### RECORDED INFORMATION:
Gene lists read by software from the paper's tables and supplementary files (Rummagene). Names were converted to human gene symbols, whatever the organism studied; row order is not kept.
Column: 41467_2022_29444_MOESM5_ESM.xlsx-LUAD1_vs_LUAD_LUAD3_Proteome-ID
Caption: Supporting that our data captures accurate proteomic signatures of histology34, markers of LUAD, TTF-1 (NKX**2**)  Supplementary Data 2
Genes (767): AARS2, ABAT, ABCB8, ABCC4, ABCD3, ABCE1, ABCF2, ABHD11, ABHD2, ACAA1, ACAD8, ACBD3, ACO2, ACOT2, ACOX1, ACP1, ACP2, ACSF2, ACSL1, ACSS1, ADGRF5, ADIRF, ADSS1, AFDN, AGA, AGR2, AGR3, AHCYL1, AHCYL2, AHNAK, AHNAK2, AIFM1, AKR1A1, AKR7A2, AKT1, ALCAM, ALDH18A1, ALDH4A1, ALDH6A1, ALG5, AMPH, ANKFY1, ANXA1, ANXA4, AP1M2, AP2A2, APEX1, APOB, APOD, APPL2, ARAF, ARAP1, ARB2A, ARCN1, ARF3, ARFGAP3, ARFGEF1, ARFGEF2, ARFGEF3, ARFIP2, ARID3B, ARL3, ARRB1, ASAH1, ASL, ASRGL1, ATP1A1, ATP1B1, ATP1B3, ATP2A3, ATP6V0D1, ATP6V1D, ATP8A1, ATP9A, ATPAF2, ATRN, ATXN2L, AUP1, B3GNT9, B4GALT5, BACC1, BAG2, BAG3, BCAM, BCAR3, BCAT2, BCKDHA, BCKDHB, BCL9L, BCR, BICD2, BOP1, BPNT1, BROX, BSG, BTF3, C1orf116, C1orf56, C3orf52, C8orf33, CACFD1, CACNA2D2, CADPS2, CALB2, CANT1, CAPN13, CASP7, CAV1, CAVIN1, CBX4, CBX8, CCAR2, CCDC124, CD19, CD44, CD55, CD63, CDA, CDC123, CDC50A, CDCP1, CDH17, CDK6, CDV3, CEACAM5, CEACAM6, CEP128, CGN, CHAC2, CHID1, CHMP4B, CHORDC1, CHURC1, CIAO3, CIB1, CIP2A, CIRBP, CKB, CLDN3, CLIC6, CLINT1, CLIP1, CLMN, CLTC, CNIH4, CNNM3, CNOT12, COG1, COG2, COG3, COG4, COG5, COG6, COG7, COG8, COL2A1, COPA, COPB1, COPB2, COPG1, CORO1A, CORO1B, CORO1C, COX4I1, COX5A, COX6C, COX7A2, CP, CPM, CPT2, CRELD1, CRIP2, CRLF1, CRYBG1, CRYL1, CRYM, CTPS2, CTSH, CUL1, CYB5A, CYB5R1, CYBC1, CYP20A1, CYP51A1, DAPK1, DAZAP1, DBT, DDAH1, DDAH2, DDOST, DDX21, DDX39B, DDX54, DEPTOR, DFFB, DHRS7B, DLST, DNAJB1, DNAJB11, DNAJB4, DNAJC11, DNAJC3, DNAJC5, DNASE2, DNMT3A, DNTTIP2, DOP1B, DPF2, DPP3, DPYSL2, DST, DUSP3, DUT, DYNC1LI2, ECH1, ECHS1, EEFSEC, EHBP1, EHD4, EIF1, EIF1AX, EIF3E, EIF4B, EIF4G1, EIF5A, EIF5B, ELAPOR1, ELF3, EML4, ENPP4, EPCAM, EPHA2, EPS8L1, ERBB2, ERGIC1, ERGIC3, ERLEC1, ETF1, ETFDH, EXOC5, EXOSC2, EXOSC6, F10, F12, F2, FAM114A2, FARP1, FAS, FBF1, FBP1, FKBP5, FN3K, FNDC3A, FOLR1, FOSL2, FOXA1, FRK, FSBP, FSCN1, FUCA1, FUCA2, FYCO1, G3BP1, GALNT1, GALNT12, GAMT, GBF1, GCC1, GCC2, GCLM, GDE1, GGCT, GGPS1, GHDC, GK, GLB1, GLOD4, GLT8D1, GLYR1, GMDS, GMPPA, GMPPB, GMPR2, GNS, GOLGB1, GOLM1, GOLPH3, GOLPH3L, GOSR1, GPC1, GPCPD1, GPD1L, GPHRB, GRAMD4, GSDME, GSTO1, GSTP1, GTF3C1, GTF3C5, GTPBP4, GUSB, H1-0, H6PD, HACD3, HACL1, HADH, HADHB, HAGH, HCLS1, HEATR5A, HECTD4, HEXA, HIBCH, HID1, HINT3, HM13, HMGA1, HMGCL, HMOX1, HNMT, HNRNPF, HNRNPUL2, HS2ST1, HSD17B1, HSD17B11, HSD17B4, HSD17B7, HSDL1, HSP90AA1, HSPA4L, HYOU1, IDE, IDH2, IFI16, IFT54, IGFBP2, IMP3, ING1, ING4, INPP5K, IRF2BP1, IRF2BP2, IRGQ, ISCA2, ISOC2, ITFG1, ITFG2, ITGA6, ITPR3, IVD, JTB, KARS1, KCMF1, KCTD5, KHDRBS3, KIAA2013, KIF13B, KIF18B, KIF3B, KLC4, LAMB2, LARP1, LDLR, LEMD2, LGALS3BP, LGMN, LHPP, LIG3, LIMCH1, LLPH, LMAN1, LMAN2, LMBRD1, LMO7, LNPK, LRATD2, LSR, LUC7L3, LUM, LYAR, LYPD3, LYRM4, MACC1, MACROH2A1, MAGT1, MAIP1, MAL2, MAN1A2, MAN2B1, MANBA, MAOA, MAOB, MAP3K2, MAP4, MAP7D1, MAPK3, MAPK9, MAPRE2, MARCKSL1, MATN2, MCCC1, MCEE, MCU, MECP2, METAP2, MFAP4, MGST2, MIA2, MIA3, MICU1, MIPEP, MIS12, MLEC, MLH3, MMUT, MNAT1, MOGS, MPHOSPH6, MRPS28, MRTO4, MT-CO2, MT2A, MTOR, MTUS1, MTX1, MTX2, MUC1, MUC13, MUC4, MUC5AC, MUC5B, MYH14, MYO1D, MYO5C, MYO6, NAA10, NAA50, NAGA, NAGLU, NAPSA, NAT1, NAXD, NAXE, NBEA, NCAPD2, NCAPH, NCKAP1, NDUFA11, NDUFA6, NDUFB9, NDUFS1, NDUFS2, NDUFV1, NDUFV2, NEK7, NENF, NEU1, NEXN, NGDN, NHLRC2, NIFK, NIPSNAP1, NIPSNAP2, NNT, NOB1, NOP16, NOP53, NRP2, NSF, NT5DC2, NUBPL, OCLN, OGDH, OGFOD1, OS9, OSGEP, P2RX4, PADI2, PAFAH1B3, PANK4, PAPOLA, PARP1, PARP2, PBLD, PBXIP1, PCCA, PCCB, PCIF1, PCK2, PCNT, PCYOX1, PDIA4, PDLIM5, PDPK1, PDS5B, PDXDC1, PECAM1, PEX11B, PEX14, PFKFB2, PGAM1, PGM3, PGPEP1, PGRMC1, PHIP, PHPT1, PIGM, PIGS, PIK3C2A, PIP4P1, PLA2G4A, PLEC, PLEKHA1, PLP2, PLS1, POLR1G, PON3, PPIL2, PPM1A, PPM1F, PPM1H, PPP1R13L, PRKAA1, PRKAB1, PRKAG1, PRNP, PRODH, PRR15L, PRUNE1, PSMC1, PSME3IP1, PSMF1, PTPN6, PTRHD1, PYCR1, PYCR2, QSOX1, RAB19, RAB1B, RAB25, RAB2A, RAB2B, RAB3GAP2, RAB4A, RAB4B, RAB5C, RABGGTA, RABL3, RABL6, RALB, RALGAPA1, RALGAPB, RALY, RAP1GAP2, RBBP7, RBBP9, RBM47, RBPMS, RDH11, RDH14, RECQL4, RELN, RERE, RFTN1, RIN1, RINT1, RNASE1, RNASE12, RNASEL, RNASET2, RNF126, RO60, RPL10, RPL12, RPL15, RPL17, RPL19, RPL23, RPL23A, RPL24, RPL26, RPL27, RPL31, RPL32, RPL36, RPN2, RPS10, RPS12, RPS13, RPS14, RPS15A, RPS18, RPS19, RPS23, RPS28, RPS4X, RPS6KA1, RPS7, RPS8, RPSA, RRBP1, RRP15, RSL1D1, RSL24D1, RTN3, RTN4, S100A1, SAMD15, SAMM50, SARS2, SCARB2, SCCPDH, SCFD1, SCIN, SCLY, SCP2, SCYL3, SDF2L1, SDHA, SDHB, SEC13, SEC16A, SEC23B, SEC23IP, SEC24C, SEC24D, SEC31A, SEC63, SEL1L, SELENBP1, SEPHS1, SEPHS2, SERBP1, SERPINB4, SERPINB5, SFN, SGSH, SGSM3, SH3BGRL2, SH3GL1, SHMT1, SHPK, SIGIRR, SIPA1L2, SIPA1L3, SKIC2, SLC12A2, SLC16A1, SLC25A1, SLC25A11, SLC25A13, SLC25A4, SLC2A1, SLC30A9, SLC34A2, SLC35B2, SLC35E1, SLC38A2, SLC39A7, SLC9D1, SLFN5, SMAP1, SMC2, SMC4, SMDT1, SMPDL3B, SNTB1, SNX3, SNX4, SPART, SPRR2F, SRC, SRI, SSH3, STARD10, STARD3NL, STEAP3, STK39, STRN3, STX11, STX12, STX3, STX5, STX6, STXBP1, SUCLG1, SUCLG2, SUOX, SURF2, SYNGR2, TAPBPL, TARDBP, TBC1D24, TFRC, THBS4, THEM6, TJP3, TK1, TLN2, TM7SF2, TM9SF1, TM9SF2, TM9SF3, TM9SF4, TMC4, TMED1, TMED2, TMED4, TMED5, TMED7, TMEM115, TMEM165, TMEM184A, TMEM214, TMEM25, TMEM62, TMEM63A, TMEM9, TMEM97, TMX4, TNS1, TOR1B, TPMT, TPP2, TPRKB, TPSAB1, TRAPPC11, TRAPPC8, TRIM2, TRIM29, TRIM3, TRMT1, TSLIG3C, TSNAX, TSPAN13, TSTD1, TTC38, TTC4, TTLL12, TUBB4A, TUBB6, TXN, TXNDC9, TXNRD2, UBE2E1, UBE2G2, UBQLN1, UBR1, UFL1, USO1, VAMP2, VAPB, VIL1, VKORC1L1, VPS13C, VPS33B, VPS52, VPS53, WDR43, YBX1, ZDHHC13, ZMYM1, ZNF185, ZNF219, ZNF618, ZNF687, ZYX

### PROBLEM DESCRIPTION:
Reproduce the listing above exactly as far as the line with "Caption: Supporting that", that line included.

### YOUR RESPONSE:
Gene lists read by software from the paper's tables and supplementary files (Rummagene). Names were converted to human gene symbols, whatever the organism studied; row order is not kept.
Column: 41467_2022_29444_MOESM5_ESM.xlsx-LUAD1_vs_LUAD_LUAD3_Proteome-ID
Caption: Supporting that our data captures accurate proteomic signatures of histology34, markers of LUAD, TTF-1 (NKX**2**)  Supplementary Data 2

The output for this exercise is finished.